Wakacje kredytowe są potrzebne w czasach kryzysu, jednak analiza skutków tej regulacji rodzi obawę o jej adekwatność i rzeczywiste ryzyka, zwłaszcza że brakuje rozwiązania wariantowego, uwzględniającego np. kryterium dochodowe lub majątkowe przy korzystaniu z nowego instrumentu.
Widziały gały, co brały
Ustawa o finansowaniu społecznościowym dla przedsięwzięć gospodarczych i pomocy kredytobiorcom wywołuje wiele kontrowersji, a zwłaszcza instrumenty wsparcia dla kredytobiorców kredytów hipotecznych w PLN, tj. tzw. wakacje kredytowe, pozwalające kredytobiorcy przez łącznie osiem miesięcy w ciągu dwóch lat zawiesić spłatę rat kapitałowo-odsetkowych. Znane skutki aktualnych kryzysów, w tym nieodnotowywana od dawna inflacja, uderzają w miliony polskich gospodarstw domowych, ze szczególnym uwzględnieniem tych, które muszą spłacać wyższe raty kredytów w związku ze wzrostem ich oprocentowania. Można oczywiście o kredytach ze zmienną stopą procentową powiedzieć, że „widziały gały, co brały”, lecz od odpowiedzialnego państwa należy oczekiwać innego podejścia. Interwencja regulatora wydaje się więc uzasadniona i rozsądne jest wsparcie tej inicjatywy.
Czytaj więcej
Zawieszenie spłaty kredytu przysługiwać będzie tylko w stosunku do jednej umowy zawartej w celu nabycia nieruchomości na własne potrzeby mieszkaniowe. Możliwość tę ograniczono tylko do kredytów w złotówkach.
Nie chwytać dnia
Nie można jednak lekceważyć argumentów banków, że koszty złagodzenia skutków kryzysu dla kredytobiorców zostały w całości przerzucone na sektor bankowy. Kluczowe w demokratycznym państwie prawnym, urzeczywistniającym zasady sprawiedliwości społecznej (art. 2 Konstytucji RP) pryncypia solidaryzmu i równomiernego rozłożenia ciężarów publicznych powinny zostać przez projektodawców wzięte pod uwagę, a niestety nie były. Rozsądne jest oczekiwanie, że podjęcie jednostronnej decyzji o obciążeniu danej grupy podmiotów kosztami interwencji regulacyjnej powinno opierać się na poprawnie zgromadzonych danych, a decyzja prawodawcza powinna być oparta na wiedzy (evidence-based), a także poprzedzona rzetelną debatą z interesariuszami (a w tym przypadku konsultacje publiczne zostały ograniczone do zaledwie trzech dni!).

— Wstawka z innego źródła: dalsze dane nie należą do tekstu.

# Cell wall organisation > cell wall proteins > hydroxyproline-rich glycoprotein activities > extensin activities

Organism: Davidia involucrata
Source: MapMan bin assignment (PLAZA 5.0)

Cell wall organisation > cell wall proteins > hydroxyproline-rich glycoprotein activities > extensin activities > LRR-domain extensin (9):
Dinv04813, Dinv30231, Dinv14035, Dinv35875, Dinv23602, Dinv44562, Dinv41586, Dinv26499, Dinv36611

Cell wall organisation > cell wall proteins > hydroxyproline-rich glycoprotein activities > extensin activities > extensin glycosylation (4):
Dinv36056, Dinv23549, Dinv33391, Dinv39396

Identifier: 21.4.1.3
Parent terms: is a Cell wall organisation > cell wall proteins > hydroxyproline-rich glycoprotein activities
Child terms with annotated genes: Cell wall organisation > cell wall proteins > hydroxyproline-rich glycoprotein activities > extensin activities > LRR-domain extensin (9); Cell wall organisation > cell wall proteins > hydroxyproline-rich glycoprotein activities > extensin activities > extensin glycosylation (4)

Ocena skutków regulacji (OSR) co do proponowanego rozwiązania była szczątkowa, nie została poprzedzona należytym zebraniem i analizą danych. Przyjęte do kalkulacji założenia (np. „każde 100 tys. wniosków kredytobiorców to ok. 0,4 mld zł (za cztery miesiące/rok wakacji kredytowych przy założeniu średniej raty odsetkowej w wysokości 1 tys. zł/miesiąc)” straty dla banków; „Przy założeniu skorzystania z pomocy dla kredytobiorców 50 proc. uprawnionych koszt dla sektora bankowego wyniesie ok. 4 mld zł) robią wrażenie swobodnych, a wręcz życzeniowych. Projektodawcy nie wskazali, ani nie uzasadnili żadnej rzetelnej metodologii, która prowadziłaby do uzyskania takich danych. Już nawet pobieżna ich lektura wskazuje, że np. założenie, iż tylko 50 proc. kredytobiorców skorzysta z nowego instrumentu, jest nazbyt optymistyczne, a średnia 1 tys. zł raty odsetkowej to całkowicie dowolna figura, nieuwzględniająca m.in. obserwowanej dynamiki wzrostu rat odsetkowych. Projektodawca potraktował ocenę skutków regulacji wycinkowo, pomijając inne niż ściśle finansowe (a więc np. społeczne) koszty rozwiązania, takie jak dewastujące dla stosunków społecznych i relacji kontraktowych utrwalanie przekonania, że zawarcie umowy w zasadzie nie wiąże się z odpowiedzialnością, a koszty ewentualnych niekorzystnych dla kontrahenta przedsiębiorcy zmian otoczenia ekonomicznego zostaną zawsze, decyzją państwa, przerzucone na przedsiębiorcę.